Shares yesterday climbed the most in three weeks, after China’s official Purchasing Managers’ Index of manufacturing activity climbed to a 16-month high. A gauge of non-manufacturing industries fell to 53.9 in August from 54.1 in July, according to a statement today by the National Bureau of Statistics and the Federation of Logistics and Purchasing. A reading above 50 indicates expansion.
The Hang Seng Index fell 2.1 percent this year through yesterday, the second-worst performer among developed markets tracked by Bloomberg. The gauge traded at 10.6 times estimated earnings yesterday, compared with 14.83 on the Standard & Poor’s 500 Index.
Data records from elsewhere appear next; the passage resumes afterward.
N(7)-methylguanine-tRNA biosynthesis in Roseovarius aestuarii

Class: tRNA modification. Proteins placed by automatic annotation (unreviewed entries).

Member: tRNA (guanine(46)-N(7))-methyltransferase (EC 2.1.1.33). Genes: trmB (ROA7745_00942, A0A1X7BND2)
  guanosine(46) in tRNA + S-adenosyl-L-methionine = N(7)-methylguanosine(46) in tRNA + S-adenosyl-L-homocysteine [RHEA:42708]
N(7)-methylguanine-tRNA biosynthesis in Plesiomonas shigelloides 302-73

Class: tRNA modification. Proteins placed by automatic annotation (unreviewed entries).

Member: tRNA (guanine(46)-N(7))-methyltransferase (EC 2.1.1.33). Genes: trmB (PLESHI_14853, R8AMG2)
  guanosine(46) in tRNA + S-adenosyl-L-methionine = N(7)-methylguanosine(46) in tRNA + S-adenosyl-L-homocysteine [RHEA:42708]
N(7)-methylguanine-tRNA biosynthesis in Streptomyces venezuelae

Class: tRNA modification. Proteins placed by automatic annotation (unreviewed entries).

Member: tRNA (guanine(46)-N(7))-methyltransferase (EC 2.1.1.33). Genes: trmB (DEJ47_18050, A0A5P2BDM3)
  guanosine(46) in tRNA + S-adenosyl-L-methionine = N(7)-methylguanosine(46) in tRNA + S-adenosyl-L-homocysteine [RHEA:42708]
Organism: Gimesia panareensis. Proteins placed by automatic annotation (unreviewed entries).

Member: tRNA (guanine(46)-N(7))-methyltransferase (EC 2.1.1.33). Genes: trmB (Enr10x_04850, A0A517Q0Q0)
  guanosine(46) in tRNA + S-adenosyl-L-methionine = N(7)-methylguanosine(46) in tRNA + S-adenosyl-L-homocysteine [RHEA:42708]

Pathway: N(7)-methylguanine-tRNA biosynthesis (trna modification) in Gimesia panareensis.
Organism: Maioricimonas rarisocia. Proteins placed by automatic annotation (unreviewed entries).

Member: tRNA (guanine(46)-N(7))-methyltransferase (EC 2.1.1.33). Genes: trmB (Mal4_48960, A0A517ZDJ7)
  guanosine(46) in tRNA + S-adenosyl-L-methionine = N(7)-methylguanosine(46) in tRNA + S-adenosyl-L-homocysteine [RHEA:42708]

Pathway: N(7)-methylguanine-tRNA biosynthesis (trna modification) in Maioricimonas rarisocia.
- 2,3-bisphospho-D-glyceric acid + H+ + 5.2411e-07 prot_I2H153 -> 1,3-bisphospho-D-glycerate in the cytoplasm. diphosphoglyceromutase (reversible) (No1), encoded by GPM1.
- 1,3-bisphospho-D-glycerate + ADP + 2.8842e-07 prot_I2H3I0 -> 3-phosphonato-D-glycerate(3-) + ATP in the cytoplasm. phosphoglycerate kinase (No1), encoded by PGK1.
- 3-phosphonato-D-glycerate(3-) + NAD + 2.3304e-08 prot_I2H5T4 -> 3-phospho-hydroxypyruvate + H+ + NADH in the cytoplasm. phosphoglycerate dehydrogenase (No1), encoded by SER33.
- 3-phospho-hydroxypyruvate + L-glutamate + 1.225e-05 prot_I2GXA8 -> 2-oxoglutarate + 3-phospho-serine in the cytoplasm. phosphoserine transaminase (No1), encoded by SER1.
- 2-oxoglutarate + L-leucine -> 4-methyl-2-oxopentanoate + L-glutamate in the cytoplasm. leucine transaminase (EC 2.6.1.42), encoded by BAT2.
- 4-methyl-2-oxopentanoate + L-glutamate -> 2-oxoglutarate + L-leucine in the cytoplasm. leucine transaminase (reversible) (EC 2.6.1.42), encoded by BAT2.
- 2-oxoglutarate + L-valine -> 3-methyl-2-oxobutanoate + L-glutamate in the cytoplasm. valine transaminase (EC 2.6.1.42), encoded by BAT2.
- 3-methyl-2-oxobutanoate + H+ -> CO2 + isobutyraldehyde in the cytoplasm. 3-methyl-2-oxobutanoate decarboxylase (EC 4.1.1.-, 4.1.1.1, 4.1.1.43, 4.1.1.74), encoded by PDC6 or PDC1 or PDC5.
- H+ + isobutyraldehyde + NADPH -> isobutanol + NADP(+) in the cytoplasm. aldehyde dehydrogenase (isobutyl alcohol, NADP) (EC 1.1.1.2), encoded by ADH7 or ADH6.
- NADP(+) + prephenate + 1.0562e-05 prot_I2H504 -> 3-(4-hydroxyphenyl)pyruvate + CO2 + NADPH in the cytoplasm. prephenate dehydrogenase (NADP) (No1), encoded by TYR1.
- 3-(4-hydroxyphenyl)pyruvate + L-alanine -> L-tyrosine + pyruvate in the cytoplasm. tyrosine transaminase (EC 2.6.1.57, 2.6.1.7), encoded by ARO9.
- L-tyrosine + pyruvate -> 3-(4-hydroxyphenyl)pyruvate + L-alanine in the cytoplasm. tyrosine transaminase (reversible) (EC 2.6.1.57, 2.6.1.7), encoded by ARO9.
- glyoxylate + L-alanine -> L-glycine + pyruvate in the cytoplasm. alanine glyoxylate aminotransferase (EC 2.6.1.44), encoded by AGX1.
- 5-phosphoribosylamine + ATP + L-glycine -> 5-phospho-ribosyl-glycineamide + ADP + H+ + phosphate in the cytoplasm. phosphoribosylglycinamidine synthetase (EC 6.3.3.1, 6.3.4.13), encoded by ADE5,7.
- 10-formyl-THF + 5-phospho-ribosyl-glycineamide -> 5'-phosphoribosyl-N-formylglycineamide + H+ + THF in the cytoplasm. glycinamide ribotide transformylase (EC 2.1.2.2), encoded by ADE8.
- 5'-phosphoribosyl-N-formylglycineamide + ATP + H2O + L-glutamine -> 5'-phosphoribosyl-N-formylglycineamidine + ADP + H+ + L-glutamate + phosphate in the cytoplasm. 5'-phosphoribosylformyl glycinamidine synthetase (EC 6.3.5.3), encoded by ADE6.
- 5'-phosphoribosyl-N-formylglycineamidine + ATP -> 5'-phosphoribosyl-5-aminoimidazole + ADP + 2 H+ + phosphate in the cytoplasm. phopshoribosylaminoimidazole synthetase (EC 6.3.3.1, 6.3.4.13), encoded by ADE5,7.
- ATP + L-glutamate -> ADP + L-gamma-glutamyl phosphate in the cytoplasm. glutamate 5-kinase (EC 2.7.2.11), encoded by PRO1.
- H+ + L-gamma-glutamyl phosphate + NADPH -> L-glutamic 5-semialdehyde + NADP(+) + phosphate in the cytoplasm. glutamate-5-semialdehyde dehydrogenase (EC 1.2.1.41), encoded by PRO2.
- H+ + L-allysine + L-glutamate + NADPH -> H2O + L-saccharopine + NADP(+) in the cytoplasm. saccharopine dehydrogenase (NADP, L-glutamate forming) (EC 1.5.1.10), encoded by LYS9.
- H2O + L-saccharopine + NAD + 1.4775e-05 prot_I2H0L3 -> 2-oxoglutarate + H+ + L-lysine + NADH in the cytoplasm. saccharopine dehydrogenase (NAD, L-lysine forming) (No1), encoded by LYS1.
- 2-oxoglutarate + L-2-aminoadipate -> 2-oxoadipic acid + L-glutamate in the cytoplasm. 2-aminoadipate transaminase (reversible) (EC 2.6.1.39, 2.6.1.57, 2.6.1.7), encoded by YER152C.
- (S)-3-methyl-2-oxopentanoate + L-glutamate -> 2-oxoglutarate + L-isoleucine in the cytoplasm. isoleucine transaminase (reversible) (EC 2.6.1.42), encoded by BAT2.
- 2-oxoglutarate + CO2 + NADPH -> isocitrate + NADP(+) in the cytoplasm. isocitrate dehydrogenase (NADP) (reversible) (EC 1.1.1.42), encoded by IDP2.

The Hang Seng China Enterprises Index, also known as the H-share index, dropped 18 percent from a Feb. 1 high through yesterday after mainland growth slowed for two quarters. The measure traded at 1.21 times book value, compared with a five-year average of 1.77. China revised its 2012 growth domestic product growth to 7.7 percent from 7.8 percent yesterday, with either figure the lowest expansion since 1999.
Materials and energy companies led declines this year on the Hang Seng Composite Index amid concern weaker expansion in China will sap demand. Utility and information-technology shares were the biggest gainers.
Futures on the S&P 500 rose 0.9 percent. Markets were closed yesterday for the Labor Day holiday. A U.S. index of factory activity is expected to slip to 54 for August, according economists surveyed by Bloomberg. The gauge had readings of 55.4 for July and 50.9 in June.